3136: Vulnerabilities and Adaptation to Climate Change in the Far North & Pacific Rim

Thursday, 4/19/07, from 8:00 AM - 9:40 AM

Description:

The biophysical impacts of climate change manifest most acutely in northern latitudes. These Arctic and sub-arctic regions are home to indigenous people who, in their mixed-subsistence livelihoods, are directly impacted by exogenous climate related changes including changes in seasonality, coastal erosion, increasing wildfire activity, and thawing permafrost.
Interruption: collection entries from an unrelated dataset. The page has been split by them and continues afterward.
Column: peerj-13-20467-s006.xlsx-c5_go_v2023_2_Hs_symbols-Unnamed_501
Genes (346): INHBA, HCAR3, UBXN6, SLC8A1, HEMK2, WNT4, TCP1, TNNC1, SFN, KAT7, SYVN1, MT1M, PTH, RAP1GAP, NLE1, NR1H2, RAB38, GJD3, PRKCB, NEUROG1, TOMM40, SETD3, TNFSF13B, SIX1, SERPINE2, DOCK8, PKD1L2, IFNL4, SLC6A17, STK38, NMT1, MRPS24, E2F6, SEMA5B, TBL3, FBH1, SRF, MRPL51, PRX, IRAK1, SNAP29, GPR137, F2R, MAP2K6, P2RX6, SRD5A2, RBM19, UCN, LRIT3, F2RL1, KLC3, SLF1, TFPI, HDAC2, KLF4, SH3BGRL2, METTL16, RAB32, EXOC6B, LRRC59, PPP2CA, SAMHD1, ZNHIT3, NOTUM, GATA1, INSIG2, GCFC2, MNS1, UQCRFS1, PDE6A, MBL2, SORL1, PCDHB11, ITGB3, ICMT, FOXC2, FABP1, LAMA2, OASL, RHOA, VDR, RANBP3L, SOX11, PIGU, NSD2, FGF7, SIX3, NFKB2, PDCD4, RNF8, EIF4G2, LIG3, PHF14, PPP1R12A, ZNF410, GSN, LACC1, IFT172, SLC6A9, LMBR1L, FGF23, RNF150, NTRK1, HEY2, TIMM29, RPE65, ZNF639, HJURP, STAG2, GRK6, IKBKE, H4C2, FLT1, WNK4, NPFFR2, KCNJ6, SLC5A2, RIMS2, GRM5, TSPOAP1, SYAP1, GOLGA8K, MAP1B, TIPARP, RTN4RL2, MYRIP, RPGRIP1L, RPS6KA1, KCNQ3, EPHA3, ENPP1, FBXO5, ETNK2, TAF1B, SPRY2, MALT1, EIF4E, VPS4B, ENC1, LRP6, NEURL1, FAAH, OCIAD2, LRRFIP1, HTR3A, PRKCD, SGPP1, UCMA, GRIA2, ITGA3, FMO3, GNG10, STARD13, HRC, SLC30A1, USP14, ZCCHC3, PIK3C3, PGAP2, NLGN2, STX17, ZNF580, PPP6R2, GNA12, FEZ2, SCN7A, ZP3, TSC2, WBP1L, MYH7, NECTIN3, RBM25, RNF123, OR6Q1, WWOX, PSME4, UBE2J1, STX4, KLF18, SPON1, FGF6, NDUFA6, USP38, SLC25A27, RASIP1, IL6R, MEFV, IRAK3, NDFIP1, LILRB1, ZEB1, MUSTN1, XRCC6, MTCL1, FEM1B, IMMP1L, MKS1, RASGRP4, SLC4A2, GP1BA, NFYB, ECT2, SPATA31D4, WNT7A, RTP2, SQSTM1, PAF1, PSAP, NR2E1, TDG, GDNF, IL1A, HOXB7, FBXL4, TGFB2, NIPSNAP2, FASLG, PLPP5, VEGFA, SLC4A7, MEIOC, ZBTB7A, GPR179, PTAFR, PTEN, LURAP1, USP2, PLA2G4D, XCL2, VAX1, ZNF74, PERCC1, PHF10, P2RY6, LSM14A, SLC27A1, MNAT1, TMPRSS11A, PCTP, FCGR2A, SEMA4D, ZC3H12A, NR4A2, DARS1, HPSE, LAIR1, KCNA5, SNAI2, RAC2, HSF5, PRKAG2, KRT84, TRAT1, NODAL, HGSNAT, KIF26B, STK31, PSMA7, RABEP2, GDF15, SIRT2, RNF125, RET, TRIM6, TBCC, MAP1LC3C, TBX2, MGARP, PTPRC, MLC1, SLC2A8, NDUFS7, NOG, WNK1, PGF, PHB2, UCP2, OR2Z1, NLRP3, LHB, NPHS2, PAX2, HOMER2, ROR2, MEGF8, NFATC4, PGGT1B, INS, NPHP4, HSD17B12, HERPUD1, LILRB4, TFPT, MARVELD3, PRPSAP2, DHFR, JAG2, JAM3, SLC39A9, LEP, GPC1, OR3A3, FRAT2, MYD88, SAT2, TPCN1, DYNC1H1, FGFBP1, IFNE, SLC18A1, ITGA2B, POU6F1, EPRS1, IL6, GDI1, SGK2, ISM1, HAX1, INSR, TESPA1, NKIRAS2, SIRT1, KCNMB3, GSK3A, WDTC1, PGM5, TACC3, KIF23, NF1, GCM2, NDUFA12, PCSK1, TUT4, HERC5, PIAS4, TMF1, FKRP, POLR3G, TAS2R1, SH3RF1, EXOC7, PVR, FUT6, ERBB3, MFSD8, MORF4L2

Column: peerj-13-20467-s006.xlsx-c5_go_v2023_2_Hs_symbols-Unnamed_502
Genes (338): FBXL12, MRGBP, TNNT2, RETREG3, NDFIP2, OCLN, MRPS25, FABP1, EXOC7, RNF166, PPP6R3, IP6K1, HCLS1, PCDHB13, ZFP36L1, RNF175, TAS2R10, SLC30A10, STX19, SS18L1, PDGFB, IL1B, MYH9, HIPK2, MET, GDF2, LRP1, ZC3H13, PTPRJ, SLC25A28, TBCD, OR6S1, NDUFS8, NDUFA2, KAT8, WWTR1, TPCN2, HS2ST1, STX5, RABGAP1, FCGR2B, EDA2R, GSTM2, PPARA, NOP53, FUT7, PTGDS, LYAR, VAX2, TSG101, FGF9, MYB, MYL2, NAPRT, GOLGA8M, MAP3K5, SH3RF2, TBX5, TGFB2, SEMA6A, INTS13, MT1X, ERBIN, MAP1LC3A, RMDN1, PTCH1, SLC35A1, LHCGR, PTH1R, SIRT6, GPRIN1, PALM3, IFNLR1, GDPD5, MOCOS, UCP3, PLA2G4F, NHLH2, STK32A, GATA2, PIGV, NNT, ZYX, EIF4E2, SSB, PAK1, TDP1, GNA13, PHIP, NLRP1, KCNC1, LETMD1, VSIG4, LSP1, MCAM, SETD4, TIMM44, SFRP2, TTYH1, PIDD1, LAMB1, PLPP6, PHACTR1, PAX6, FBXO7, SKI, FMO4, IL6ST, ZFAND1, JHY, LRRK2, NOG, SLC9B2, UBE2J2, PGAP3, LAMP1, RAB38, DYNC1LI1, STARD8, SLC30A8, DARS2, TCOF1, LOX, SLF2, IFNG, HDAC3, ENPP3, EPHA4, SLC4A8, FGFBP3, ZNHIT6, HERPUD1, GRK7, SPATA31E1, TFRC, SIX4, WAS, PPP2R1A, INTU, SRF, RAPGEF2, FOXD1, HSD17B4, GDF3, OR4A15, TLR3, RTP1, IER3IP1, SCN8A, PKD2, NLRP4, TRIM65, UEVLD, EXOSC4, SPON2, SH3BP1, POMP, NLRP5, RBM4, PDE6B, SLC27A2, MAP2K4, PRKD1, WRAP73, NTRK2, ITGA2B, RUFY3, PIK3CA, NR4A3, FGF7, SLAMF1, FGF3, TAF1L, HOXC11, OR3A1, ZNF451, HCRTR1, SATL1, PRTFDC1, FERMT2, RNPEP, ITGB1, MORC1, HTR3B, PIK3CD, KLHL41, IRAK2, FAM107A, METTL3, EIF4G3, NAA40, PGK1, WNT1, MAP1S, KCNQ4, UIMC1, FKTN, KRT85, GDI2, RBM38, VEZT, NFYC, ERBB2, SFRP1, WNT5A, PSEN1, NFKBIA, TNF, IRF1, SNCA, HSFX1, SPDYA, TNFSF14, NR2E3, DPCD, GCH1, NPHS1, RPS6KA3, RNF125, TGFB1, NTRK1, SLC5A3, NPLOC4, ZDHHC5, GNG11, MRPL52, SNX10, SEMA4F, SLC6A20, H4C3, STAG3, KLF2, ZDHHC12, IMMP2L, RPL13, PDGFRA, USP22, TIE1, SLC18A2, WNK1, RPH3A, SLC5A5, SLC8A2, ENO1, TUT7, MGRN1, KCNJ8, SGK3, PPP1R12B, USP19, PTEN, PTDSS1, NR1H3, E2F7, RAB3A, HLA-DRB1, LIMD1, GRIA3, MLF1, LILRB2, NRAP, GPC3, RND2, KLRC4-KLRK1, PRKAR1A, RBM20, SZT2, PHC1, LACRT, KLHL10, GJD4, FLT4, MMD, RBM11, SH3RF1, PRKCD, TMPRSS11B, PYCARD, P2RX7, MEGF9, TOMM40L, FABP4, INSR, NFE2, RAP1GAP, GPR137B, LURAP1L, LIG4, HHLA2, MEIOSIN, RTP3, KCNMB4, RAC3, IFT52, LRP8, NFIA, OBSCN, NPR3, ITGAL, HOMER3, F2RL1, IKZF1, UFD1, IRGM, NF2, MTMR2, GRN, GPER1, TAF1, NEDD4, INSM1, TFPI2, FAAP100, PCYT1A, FRMD4A, FBXW11, SARS1, FEZF1, HRG, DHX15, SYN1, XDH, ITGB4, NDUFA7, KIF24, IL6R, NOL8, VGF, PHPT1, F2, HEXIM1, FBLN1, YTHDF2, ILK, JUNB, GSK3B, SOX17, SLC8A1

Column: peerj-13-20467-s006.xlsx-c5_go_v2023_2_Hs_symbols-Unnamed_503
Genes (338): MORN2, SLC38A2, TAF10, SLC8B1, UQCRH, LRRK2, STAT3, LAMTOR1, NTRK3, RNF126, VSIG10, HRG, NDUFA3, RBM22, PRELID1, ITGA3, KIF25, MEX3D, LYN, IRGM, IFNK, HES1, LILRB4, MRPS30, FGFBP1, KCNC2, RPS6KB1, TJAP1, IP6K2, GEMIN2, KLHL3, TOP2B, TUB, TGFB2, ZNF541, OR6T1, GPR171, TDRD1, PDSS2, PIK3C2A, SCN9A, PTEN, STAT1, SNCAIP, NFIB, PGR, SLAMF6, FBXL13, PTDSS2, OR4A16, DBH, FAM110A, TRIM68, NOTCH1, SPACA9, ITGAM, SEMA4G, RAPGEF2, VPS41, PHOX2B, RNF167, GOLGA8N, JPH3, SOX18, RBM44, GFAP, FXR1, HM13, FMO5, USP44, IQSEC1, ITGB5, IQCJ-SCHIP1, IFNW1, SLC6A4, FETUB, SH3RF3, PTPN1, PGAP4, MDC1, TGFB3, KLF3, RTP2, PTGDR, NHEJ1, EIF4G1, MYB, ZDHHC8, TDP2, XBP1, RAB27A, KRT86, MT2A, FOXD2, FGF8, ZC3H14, SEMA6B, PKD2L1, E2F8, SACS, TMPRSS11D, IKZF4, STING1, NFE2L1, SPP2, MAP3K7, ENO2, NAPSA, PLPP7, MAP2, RAB3GAP2, NOMO1, UPF1, IRS1, MYF5, NLRP5, HSFX2, SLC5A4, SFTPD, PPP4R2, TAS2R13, NPNT, HCRTR2, ZRSR2, RAMP1, SPRED1, PHLDB1, RGMA, PIK3CB, PTX3, INTS3, SKI, STK11, PDE6D, SMAD7, NOL3, PTPRC, IZUMO1, GPLD1, TLR9, TAF9, MIB2, HDAC1, TBCE, FRMPD1, IL2, HNRNPK, PIGW, KCNJ9, EIF4H, MDGA1, ENPP7, ZDHHC5, LAMP2, FLNA, HSD17B8, PLA2G5, SARS2, NEGR1, IFT57, RNPEPL1, PPARD, KAT14, PRKAR1B, TNFSF11, H4C4, SIRT7, WASF1, MORC1, SHH, LAMB2, GPI, PIK3AP1, NDUFA8, NAA50, RNF157, HGF, PRLR, UNCX, RBPJ, PTGS2, KCNQ5, SYN2, MERTK, MAP2K6, PTK2, LGALS1, DHX16, SLC25A3, GDF6, SLC18A3, MLLT11, TBXA2R, TPT1, IMPACT, KCNN1, VSIR, SLC8A3, LIN28A, F2RL2, SSNA1, PTK2B, ZMYND10, STXBP6, NR5A1, HRH3, LIN37, PIERCE1, TTYH2, NDUFV1, WNK3, PCK1, NKAPL, EXOSC5, GZMB, ONECUT1, FBXW8, ZFP36L2, GRM5, HIF1A, NLRP10, RBM4, OR3A2, POU2F3, ESAM, PHC2, NQO1, IL7, NLRP6, STX1A, NHLRC1, MAP1LC3B, FGFR1, TOMM5, MYO18A, NR1H4, FCGR2C, MMD2, PCYT1B, SH3BP2, SLX1A, P2RY1, METRN, MSL1, TGFB1, GRIA4, TYMP, GDNF, RABL2B, LMBRD2, EXOC8, GNAQ, SLC8A1, LRP2, KLRK1, FEZF2, ZMPSTE24, STX6, FADD, DYNC1LI2, GJE1, USP25, KNL1, HS3ST1, ZC3H15, NR1D1, NFAT5, IFI27, OXSR1, TAF3, USP8, MRPL53, GRIA1, SLC27A3, VCL, KDM1A, SGF29, RTP4, PAK2, GRP, FGF4, RAPGEF3, SCP2, RPL28, GIGYF2, RPL7L1, DPEP1, MACROH2A1, SETD5, FAAP20, EPHA5, OCRL, UBE2L3, HTR3C, UMODL1, EDAR, IMMP2L, SLC4A9, PPP1R12C, NDN, RAB3B, NR2F1, FAH, FBXW7, MYL9, INTU, PRKCI, PDPK1, YTHDF3, TIMM50, PIK3CG, IL6ST, WNT10A, MET, GATA3, FA2H, GNG12, SLC35A2, HOXD3, SLC34A1, LOXL3, GHRH, SPATA32, GSTO1, TNFSF15, ERBB3, FN1, RNF19A, WRAP73, IRAK3, STK32B, RNF24, PCDHB14, SGPL1, HDAC4, LTC4S, WNT5A, NRP1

These communities also experience both internally and externally generated social, institutional and economic change including impacts of colonization, pollution, settlement and migration, economic restructuring, technological advance, and increasing resource development. People living in predominantly non-native, urban centers must also adapt to the biophysical impacts of climate change, population growth and pressures for resource development. In keeping with the International Polar Year 2007-2008, these panel sessions focus on vulnerabilities and adaptation strategies in the far North. Of particular concern are the feedbacks between climate related biophysical change and institutional, economic, and social change in Northern regions.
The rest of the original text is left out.